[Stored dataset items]

33. (2S,3S)-3-Hydroxy-2-methylbutanoyl-CoA hydro-liase (rxn02934_c0), EC 4.2.1.17
   2-methyl-3-hydroxy-butyryl-CoA <-> H2O + Tiglyl-CoA  (cytosol)
   Genes: gnl_DSMZ_unitig_0_quiver_consensus_2001733_2003865 or gnl_DSMZ_unitig_0_quiver_consensus_2122759_2124903

34. Enoyl-CoA-hydratase-1 (rxn13450_c0), EC 4.2.1.17
   H2O + H+ + Tiglyl-CoA <-> 3-Hydroxy-2-methyl-butyryl-CoA  (cytosol)
   Genes: gnl_DSMZ_unitig_0_quiver_consensus_2001733_2003865 or gnl_DSMZ_unitig_0_quiver_consensus_2122759_2124903

35. (S)-3-Hydroxyisobutyryl-CoA hydro-lyase (rxn02949_c0), EC 4.2.1.17
   H2O + Methacrylyl-CoA <-> (S)-3-Hydroxyisobutyryl-CoA  (cytosol)
   Genes: gnl_DSMZ_unitig_0_quiver_consensus_2001733_2003865 or gnl_DSMZ_unitig_0_quiver_consensus_2122759_2124903

36. (S)-3-Hydroxyhexadecanoyl-CoA hydro-lyase (rxn03240_c0), EC 4.2.1.74
   (S)-3-Hydroxyhexadecanoyl-CoA <-> H2O + (2E)-Hexadecenoyl-CoA  (cytosol)
   Genes: gnl_DSMZ_unitig_0_quiver_consensus_2001733_2003865 or gnl_DSMZ_unitig_0_quiver_consensus_2122759_2124903

37. (S)-Hydroxydecanoyl-CoA hydro-lyase (rxn03245_c0), EC 4.2.1.74
   (S)-Hydroxydecanoyl-CoA <-> H2O + (2E)-Decenoyl-CoA  (cytosol)
   Genes: gnl_DSMZ_unitig_0_quiver_consensus_2001733_2003865 or gnl_DSMZ_unitig_0_quiver_consensus_2122759_2124903

38. (S)-Hydroxyoctanoyl-CoA hydro-lyase (rxn03247_c0), EC 4.2.1.74
   (S)-Hydroxyoctanoyl-CoA <-> H2O + (2E)-Octenoyl-CoA  (cytosol)
   Genes: gnl_DSMZ_unitig_0_quiver_consensus_2001733_2003865 or gnl_DSMZ_unitig_0_quiver_consensus_2122759_2124903

39. (S)-Hydroxyhexanoyl-CoA hydro-lyase (rxn03250_c0), EC 4.2.1.74
   (S)-Hydroxyhexanoyl-CoA <-> H2O + (2E)-Hexenoyl-CoA  (cytosol)
   Genes: gnl_DSMZ_unitig_0_quiver_consensus_2001733_2003865 or gnl_DSMZ_unitig_0_quiver_consensus_2122759_2124903

40. 3alpha,7alpha,24-trihydroxy-5beta-cholestanoyl-CoA:NAD+ oxidoreductase (rxn03287_c0), EC 1.1.1.35
   NAD + 3alpha,7alpha,24-Trihydroxy-5beta-cholestanoyl-CoA <-> H+ + NADH + 3alpha,7alpha-Dihydroxy-5beta-24-oxocholestanoyl-CoA  (cytosol)
   Genes: gnl_DSMZ_unitig_0_quiver_consensus_2001733_2003865 or gnl_DSMZ_unitig_0_quiver_consensus_2122759_2124903

41. acetyl-CoA C-acyltransferase, putative / 3-ketoacyl-CoA thiolase, putative (rxn03288_c0), EC 2.3.1.16
   CoA + 3alpha,7alpha-Dihydroxy-5beta-24-oxocholestanoyl-CoA -> Propionyl-CoA + Chenodeoxyglycocholoyl-CoA  (cytosol)
   Genes: gnl_DSMZ_unitig_0_quiver_consensus_3199167_3200423

42. 3alpha,7alpha,12alpha,24-tetrahydroxy-5beta-cholestanoyl-CoA:NAD+ oxidoreductase (rxn03289_c0), EC 1.1.1.35
   NAD + 3alpha,7alpha,12alpha,24-Tetrahydroxy-5beta-cholestanoyl-CoA <-> H+ + NADH + 3alpha,7alpha,12alpha-Trihydroxy-5beta-24-oxocholestanoyl-CoA  (cytosol)
   Genes: gnl_DSMZ_unitig_0_quiver_consensus_2001733_2003865 or gnl_DSMZ_unitig_0_quiver_consensus_2122759_2124903

43. 3alpha,7alpha,12alpha,24-tetrahydroxy-5beta-cholestanoyl-CoA:NAD+ oxidoreductase (rxn15495_c0), EC 1.1.1.35
   NAD + (24R,25R)-3alpha,7alpha,12alpha,24-Tetrahydroxy-5beta-cholestan-26- oyl-CoA <-> H+ + NADH + 3alpha,7alpha,12alpha-Trihydroxy-5beta-24-oxocholestanoyl-CoA  (cytosol)
   Genes: gnl_DSMZ_unitig_0_quiver_consensus_2001733_2003865 or gnl_DSMZ_unitig_0_quiver_consensus_2122759_2124903

44. (3S)-3-Hydroxyacyl-CoA:NAD+ oxidoreductase (rxn03860_c0), EC 1.1.1.35
   NAD + (Hydroxymethylphenyl)succinyl-CoA <-> H+ + NADH + Benzoylsuccinyl-CoA  (cytosol)
   Genes: gnl_DSMZ_unitig_0_quiver_consensus_2001733_2003865 or gnl_DSMZ_unitig_0_quiver_consensus_2122759_2124903

45. cis-2-Methyl-5-isopropylhexa-2,5-dienoyl-CoA hydro-lyase (rxn04274_c0), EC 4.2.1.17
   H2O + cis-2-Methyl-5-isopropylhexa-2,5-dienoyl-CoA <-> 3-Hydroxy-2,6-dimethyl-5-methylene-heptanoyl-CoA  (cytosol)
   Genes: gnl_DSMZ_unitig_0_quiver_consensus_2001733_2003865 or gnl_DSMZ_unitig_0_quiver_consensus_2122759_2124903

46. trans-2-Methyl-5-isopropylhexa-2,5-dienoyl-CoA hydro-lyase (rxn04275_c0), EC 4.2.1.17
   H2O + trans-2-Methyl-5-isopropylhexa-2,5-dienoyl-CoA <-> 3-Hydroxy-2,6-dimethyl-5-methylene-heptanoyl-CoA  (cytosol)
   Genes: gnl_DSMZ_unitig_0_quiver_consensus_2001733_2003865 or gnl_DSMZ_unitig_0_quiver_consensus_2122759_2124903

47. (S)-3-hydroxyacyl-CoA:NAD+ oxidoreductase (rxn04750_c0), EC 1.1.1.35
   H+ + NADH + 3-Oxoadipyl-CoA -> NAD + (3S)-3-Hydroxyadipyl-CoA  (cytosol)
   Genes: gnl_DSMZ_unitig_0_quiver_consensus_2001733_2003865 or gnl_DSMZ_unitig_0_quiver_consensus_2122759_2124903

48. (3S)-3-hydroxyacyl-CoA hydro-lyase (rxn04751_c0), EC 4.2.1.17
   H2O + 5-Carboxy-2-pentenoyl-CoA <-> H+ + (3S)-3-Hydroxyadipyl-CoA  (cytosol)
   Genes: gnl_DSMZ_unitig_0_quiver_consensus_2001733_2003865 or gnl_DSMZ_unitig_0_quiver_consensus_2122759_2124903

49. (3S)-3-Hydroxyacyl-CoA hydro-lyase (rxn06216_c0), EC 4.2.1.74
   (S)-3-Hydroxyacyl-CoA <-> H2O + trans-2-Enoyl-CoA  (cytosol)
   Genes: gnl_DSMZ_unitig_0_quiver_consensus_2001733_2003865 or gnl_DSMZ_unitig_0_quiver_consensus_2122759_2124903

50. (3R)-3-Hydroxyacyl-CoA hydro-lyase (rxn06347_c0), EC 4.2.1.17
   (R)-3-Hydroxyacyl-CoA <-> H2O + cis-2,3-Dehydroacyl-CoA  (cytosol)
   Genes: gnl_DSMZ_unitig_0_quiver_consensus_2001733_2003865 or gnl_DSMZ_unitig_0_quiver_consensus_2122759_2124903

51. rxn07679 (rxn07679_c0), EC 4.2.1.74
   3-Hydroxy-OPC8-CoA <-> H2O + trans-2-Enoyl-OPC8-CoA  (cytosol)
   Genes: gnl_DSMZ_unitig_0_quiver_consensus_2001733_2003865 or gnl_DSMZ_unitig_0_quiver_consensus_2122759_2124903

52. rxn07683 (rxn07683_c0), EC 4.2.1.74
   3-Hydroxy-OPC6-CoA <-> H2O + trans-2-Enoyl-OPC6-CoA  (cytosol)
   Genes: gnl_DSMZ_unitig_0_quiver_consensus_2001733_2003865 or gnl_DSMZ_unitig_0_quiver_consensus_2122759_2124903

53. rxn07687 (rxn07687_c0), EC 4.2.1.74
   3-Hydroxy-OPC4-CoA <-> H2O + trans-2-Enoyl-OPC4-CoA  (cytosol)
   Genes: gnl_DSMZ_unitig_0_quiver_consensus_2001733_2003865 or gnl_DSMZ_unitig_0_quiver_consensus_2122759_2124903

54. 3-hydroxy-5-methylhex-4-enoyl-CoA hydro-lyase (rxn07882_c0), EC 4.2.1.17
   H2O + (2E)-5-Methylhexa-2,4-dienoyl-CoA <-> 3-Hydroxy-5-methylhex-4-enoyl-CoA  (cytosol)
   Genes: gnl_DSMZ_unitig_0_quiver_consensus_2001733_2003865 or gnl_DSMZ_unitig_0_quiver_consensus_2122759_2124903

55. 3-hydroxy-5-methylhex-4-enoyl-CoA:NAD+ oxidoreductase (rxn07883_c0), EC 1.1.1.35
   NAD + 3-Hydroxy-5-methylhex-4-enoyl-CoA <-> H+ + NADH + 5-Methyl-3-oxo-4-hexenoyl-CoA  (cytosol)
   Genes: gnl_DSMZ_unitig_0_quiver_consensus_2001733_2003865 or gnl_DSMZ_unitig_0_quiver_consensus_2122759_2124903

The problem> Every line from the line containing "48. (3S)-3-hydroxyacyl-CoA hydro-lyase" through the line containing "(R)-3-Hydroxyacyl-CoA <-> H2O" in the records above must be retyped exactly. Leave out the rest.

Answer box>
48. (3S)-3-hydroxyacyl-CoA hydro-lyase (rxn04751_c0), EC 4.2.1.17
   H2O + 5-Carboxy-2-pentenoyl-CoA <-> H+ + (3S)-3-Hydroxyadipyl-CoA  (cytosol)
   Genes: gnl_DSMZ_unitig_0_quiver_consensus_2001733_2003865 or gnl_DSMZ_unitig_0_quiver_consensus_2122759_2124903

49. (3S)-3-Hydroxyacyl-CoA hydro-lyase (rxn06216_c0), EC 4.2.1.74
   (S)-3-Hydroxyacyl-CoA <-> H2O + trans-2-Enoyl-CoA  (cytosol)
   Genes: gnl_DSMZ_unitig_0_quiver_consensus_2001733_2003865 or gnl_DSMZ_unitig_0_quiver_consensus_2122759_2124903

50. (3R)-3-Hydroxyacyl-CoA hydro-lyase (rxn06347_c0), EC 4.2.1.17
   (R)-3-Hydroxyacyl-CoA <-> H2O + cis-2,3-Dehydroacyl-CoA  (cytosol)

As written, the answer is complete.